Thus, the technical objective underlying the present invention is to provide a simple and economic way to produce a highly conductive and printable ink providing high deformability and stretchability in the corresponding printed device for application in soft electronics. The ink fabrication should be compatible with state of the art unit operations and should allow for large scale production.

This objective and others which will become apparent from the following disclosure, are achieved by the present invention which makes use of the capillary suspension phenomenon to design highly conductive and printable inks providing high deformability and stretchability in the corresponding printed devices for applications in soft electronics.

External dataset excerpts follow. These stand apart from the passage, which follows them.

Organism: Triticum turgidum
Source: MapMan bin assignment (PLAZA 5.0)

Genes assigned to this bin (2):
- TRITD3Av1G239760
- TRITD3Bv1G231230

MapMan bin: Redox homeostasis > thiol-based redox regulation > thioredoxin activities > F-type thioredoxin
Identifier: 10.4.3.1
Parent terms: is a Redox homeostasis > thiol-based redox regulation > thioredoxin activities
starch degradation

Organism: Solanum lycopersicum
Source: LycoCyc Gramene table (computationally predicted pathway/genome database)

Identifier: PWY-842
Synonyms: starch mobilization
Pathway class: Sugar Biosynthesis; Polysaccharide Degradation
Linked pathways: β-D-glucose 6-phosphate -> pentose phosphate pathway -> glycolysis I
Expected taxonomic range: Embryophyta
Evidence in the reference record: computational

Summary (from the reference record of this pathway):
General Background Plants accumulate and mobilize starch in both photosynthetic tissue (leaves) and non-photosynthetic storage tissues (such as tuber and seed endosperm). In leaves, starch is synthesized during the light period and is degraded during the dark period. In storage tissues, starch is degraded during tuber sprouting and seed germinating. Except for seed endosperm where starch degradation occurs in an acellular tissue, starch degradation generally occurs in the plastids (chloroplast of leaves and amyloplast of tubers) where starch accumulates. Isoforms of the starch degradation enzymes are also found and in many cases abundant in extra-plastidic subcellular locations in leaves and tubers. Their physiological functions are not well understood [PMID 20192737]. About This Pathway This pathway represents the starch degradation route present in the endosperm of cereal crops. Many details of the pathway as well as the relative importance of the four types of enzymes that contribute to this process, namely α-amylases, β-amylases, limit dextran debranching enzymes, and α-glucosidases, are still the subject of investigation and debate [PMID 20192737, 21098673].

Reaction steps:
1. starch + n H2O => a large-branched glucan (EC 3.2.1.1; RXN-1823)
   enzyme: alpha-amylase, encoded by SGN-U585612, SGN-U585613, SGN-U590548, SGN-U599056, SGN-U564514, SGN-U590603, SGN-U574897, SGN-U577503, SGN-U586477, SGN-U599570, SGN-U566113, SGN-U584474, SGN-U587947, SGN-U573570, SGN-U574841, SGN-U568312, SGN-U584475, SGN-U573061, SGN-U602282
   enzyme: isoamylase, encoded by SGN-U584626, SGN-U585801
2. a large-branched glucan + n H2O => n+1 long-linear α-D-glucan (EC 3.2.1.41; RXN-1824)
   no enzyme is linked to this step in the database
3. a long-linear α-D-glucan + n H2O => a linear malto-oligosaccharide (EC 3.2.1; RXN-1825)
   enzyme: alpha-amylase, encoded by SGN-U585612, SGN-U585613, SGN-U590548, SGN-U599056, SGN-U564514, SGN-U590603, SGN-U574897, SGN-U577503, SGN-U586477, SGN-U599570, SGN-U566113, SGN-U584474, SGN-U587947, SGN-U573570, SGN-U574841, SGN-U568312, SGN-U584475, SGN-U573061, SGN-U602282
   enzyme: isoamylase, encoded by SGN-U584626, SGN-U585801
4. 2 short 1,4-α-D-glucan <=> a long-linear α-D-glucan + α-D-glucopyranose (EC 2.4.1.25; RXN-1828)
   enzyme: 4-alpha-glucanotransferase, chloroplastic/amyloplastic, encoded by SGN-U573097, SGN-U574980, SGN-U597947
   enzyme: 4-alpha-glucanotransferase, encoded by SGN-U576822
5. a (1→4)-α-D-glucan + H2O => a (1→4)-α-D-glucan + β-maltose (EC 3.2.1.2; RXN-1827)
   enzyme: beta-amylase, encoded by SGN-U568926, SGN-U567605, SGN-U568925, SGN-U563342, SGN-U570861, SGN-U563341, SGN-U579298, SGN-U591362, SGN-U576412, SGN-U604193, SGN-U589359, SGN-U573755, SGN-U583776
6. α-maltose + H2O => 2 α-D-glucopyranose (EC 3.2.1.20; RXN-2141)
   enzyme: Alpha-glucosidase, encoded by SGN-U575693, SGN-U585698, SGN-U566590
7. α-D-glucopyranose + ATP => H+ + α-D-glucose 6-phosphate + ADP (EC 2.7.1.2; RXN-1685)
   enzyme: hexokinase, encoded by SGN-U577459, SGN-U577504, SGN-U576979, SGN-U580168, SGN-U592790, SGN-U577286
   follows step 4
8. a long-linear α-D-glucan + phosphate => a long-linear α-D-glucan + α-D-glucopyranose 1-phosphate (EC 2.4.1.1; RXN-1826)
   enzyme: Alpha-1,4 glucan phosphorylase L-2 isozyme, chloroplastic/amyloplastic, encoded by SGN-U576329, SGN-U594072, SGN-U565613, SGN-U576328
   enzyme: Alpha-1,4 glucan phosphorylase L-1 isozyme, chloroplastic/amyloplastic, encoded by SGN-U565645, SGN-U565644
   enzyme: transferase, transferring glycosyl groups, encoded by SGN-U568728, SGN-U595730, SGN-U568729, SGN-U595729
   follows step 2
9. α-D-glucopyranose 1-phosphate <=> D-glucopyranose 6-phosphate (EC 5.4.2.2; PHOSPHOGLUCMUT-RXN)
   enzyme: phosphoglucomutase, encoded by SGN-U571390, SGN-U580653, SGN-U580596, SGN-U569729
   enzyme: Phosphoglucomutase, encoded by SGN-U571869
10. α-D-glucose 6-phosphate <=> β-D-glucose 6-phosphate (EC 5.1.3.15; GLUCOSE-6-PHOSPHATE-1-EPIMERASE-RXN; spontaneous)
   follows step 7

Genes (62): SGN-U585612, SGN-U585613, SGN-U590548, SGN-U599056, SGN-U564514, SGN-U590603, SGN-U574897, SGN-U577503, SGN-U584626, SGN-U586477, SGN-U599570, SGN-U566113, SGN-U584474, SGN-U587947, SGN-U573570, SGN-U574841, SGN-U568312, SGN-U584475, SGN-U585801, SGN-U573061, SGN-U602282, SGN-U573097, SGN-U574980, SGN-U597947, SGN-U576822, SGN-U568926, SGN-U567605, SGN-U568925, SGN-U563342, SGN-U570861, SGN-U563341, SGN-U579298, SGN-U591362, SGN-U576412, SGN-U604193, SGN-U589359, SGN-U573755, SGN-U583776, SGN-U575693, SGN-U585698, SGN-U566590, SGN-U577459, SGN-U577504, SGN-U576979, SGN-U580168, SGN-U592790, SGN-U577286, SGN-U576329, SGN-U565645, SGN-U565644, SGN-U568728, SGN-U594072, SGN-U595730, SGN-U568729, SGN-U565613, SGN-U595729, SGN-U576328, SGN-U571390, SGN-U571869, SGN-U580653, SGN-U580596, SGN-U569729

In particular, the present invention relates to a highly conductive, printable ink, comprising a conductive solid phase and two immiscible fluid phases as defined in claim 1 and highly conductive, ultra-stretchable conductors obtainable therefrom as defined in claim 13.

In particular, there is provided a highly conductive, printable ink, comprising:

(i) 1 .5 to 21 .0 vol% of conductive hydrophobic silver particles, with respect to the total volume of ink, as conductive solid phase,

(ii) a liquid primary phase comprising, as a polymer base, a thermoplastic polyurethane (TPU) dissolved in an organic polar solvent, wherein the volume content of TPU in the organic polar solvent is in the range of 25% to 50%, wherein the liquid primary phase takes up 76.90 to 98.49 vol% with respect to the total volume of ink, (iii) a liquid secondary phase based on an ionic liquid, with a volume content in the range of 0.0015 to 2.1 vol% with respect to the total volume of ink, while the volume ratio p between said liquid secondary phase and said conductive solid phase falls in the range of 0.001 to 0.1 ,

wherein the liquid secondary phase is immiscible with the liquid primary phase and does not wet the conductive solid phase, so that the three-phase system creates a capillary suspension.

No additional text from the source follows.